--- DATASET ENTRIES ---

Cardiolipin Biosynthesis CL(12:0/18:0/i-22:0/i-24:0) (SMP0191236)

Organism: Homo sapiens
Category: Metabolite Pathway / Metabolic

Summary:
Cardiolipin (CL) is an important component of the inner mitochondrial membrane where it constitutes about 20% of the total lipid composition. It is essential for the optimal function of numerous enzymes that are involved in mitochondrial energy metabolism (Wikipedia). Cardiolipin biosynthesis occurs mainly in the mitochondria, but there also exists an alternative synthesis route for CDP-diacylglycerol that takes place in the endoplasmic reticulum. This second route may supplement this pathway. All membrane-localized enzymes are coloured dark green in the image. First, dihydroxyacetone phosphate (or glycerone phosphate) from glycolysis is used by the cytosolic enzyme glycerol-3-phosphate dehydrogenase [NAD(+)] to synthesize sn-glycerol 3-phosphate. Second, the mitochondrial outer membrane enzyme glycerol-3-phosphate acyltransferase esterifies an acyl-group to the sn-1 position of sn-glycerol 3-phosphate to form 1-acyl-sn-glycerol 3-phosphate (lysophosphatidic acid or LPA). Third, the enzyme 1-acyl-sn-glycerol-3-phosphate acyltransferase converts LPA into phosphatidic acid (PA or 1,2-diacyl-sn-glycerol 3-phosphate) by esterifying an acyl-group to the sn-2 position of the glycerol backbone. PA is then transferred to the inner mitochondrial membrane to continue cardiolipin synthesis. Fourth, magnesium-dependent phosphatidate cytidylyltransferase catalyzes the conversion of PA into CDP-diacylglycerol. Fifth, CDP-diacylglycerol--glycerol-3-phosphate 3-phosphatidyltransferase synthesizes phosphatidylglycerophosphate (PGP). Sixth, phosphatidylglycerophosphatase and protein-tyrosine phosphatase dephosphorylates PGP to form phosphatidylglycerol (PG). Last, cardiolipin synthase catalyzes the synthesis of cardiolipin by transferring a phosphatidyl group from a second CDP-diacylglycerol to PG. It requires a divalent metal cation cofactor.

Proteins:
Glycerol-3-phosphate dehydrogenase [NAD(+)], cytoplasmic (GPD1, P21695); 1-Acyl-sn-glycerol-3-phosphate acyltransferase epsilon (AGPAT5, Q9NUQ2); Phosphatidate cytidylyltransferase 2 (CDS2, O95674); CDP-diacylglycerol--glycerol-3-phosphate 3-phosphatidyltransferase, mitochondrial (PGS1, Q32NB8); Phosphatidylglycerophosphatase and protein-tyrosine phosphatase 1 (PTPMT1, Q8WUK0); Cardiolipin synthase (CRLS1, Q9UJA2); Glycerol-3-phosphate acyltransferase

Genes in the diagram:
GPAM

Metabolites:
CDP-DG(12:0/18:0); CDP-DG(i-22:0/i-24:0); Coenzyme A; Cytidine monophosphate; Cytidine triphosphate; Dihydroxyacetone phosphate; Glycerol 3-phosphate; Hydrogen Ion; Lauroyl-CoA; LysoPA(12:0/0:0); NAD; NADH; PA(12:0/18:0); PG(16:0/16:0); PGP(12:0/18:0); Phosphate; Pyrophosphate; Stearoyl-CoA; Water

Reactions among these elements:
1. Dihydroxyacetone phosphate + NADH => Glycerol 3-phosphate + NAD; enzyme: Glycerol-3-phosphate dehydrogenase [NAD(+)], cytoplasmic (GPD1)
2. Lauroyl-CoA + Glycerol 3-phosphate => Coenzyme A + LysoPA(12:0/0:0); enzyme: Glycerol-3-phosphate acyltransferase (GPAM), glycerol-3-phosphate acyltransferase

References:
PMID 16678169, PMID 21173190, PMID 22409430, PMID 18238778, PMID 24549054, PMID 7772607, PMID 14702039, PMID 17974005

--- EXERCISE ---
Check each line of the material above for "GPAM", count those that have it, and answer with the number alone.

--- TASK OUTPUT ---
2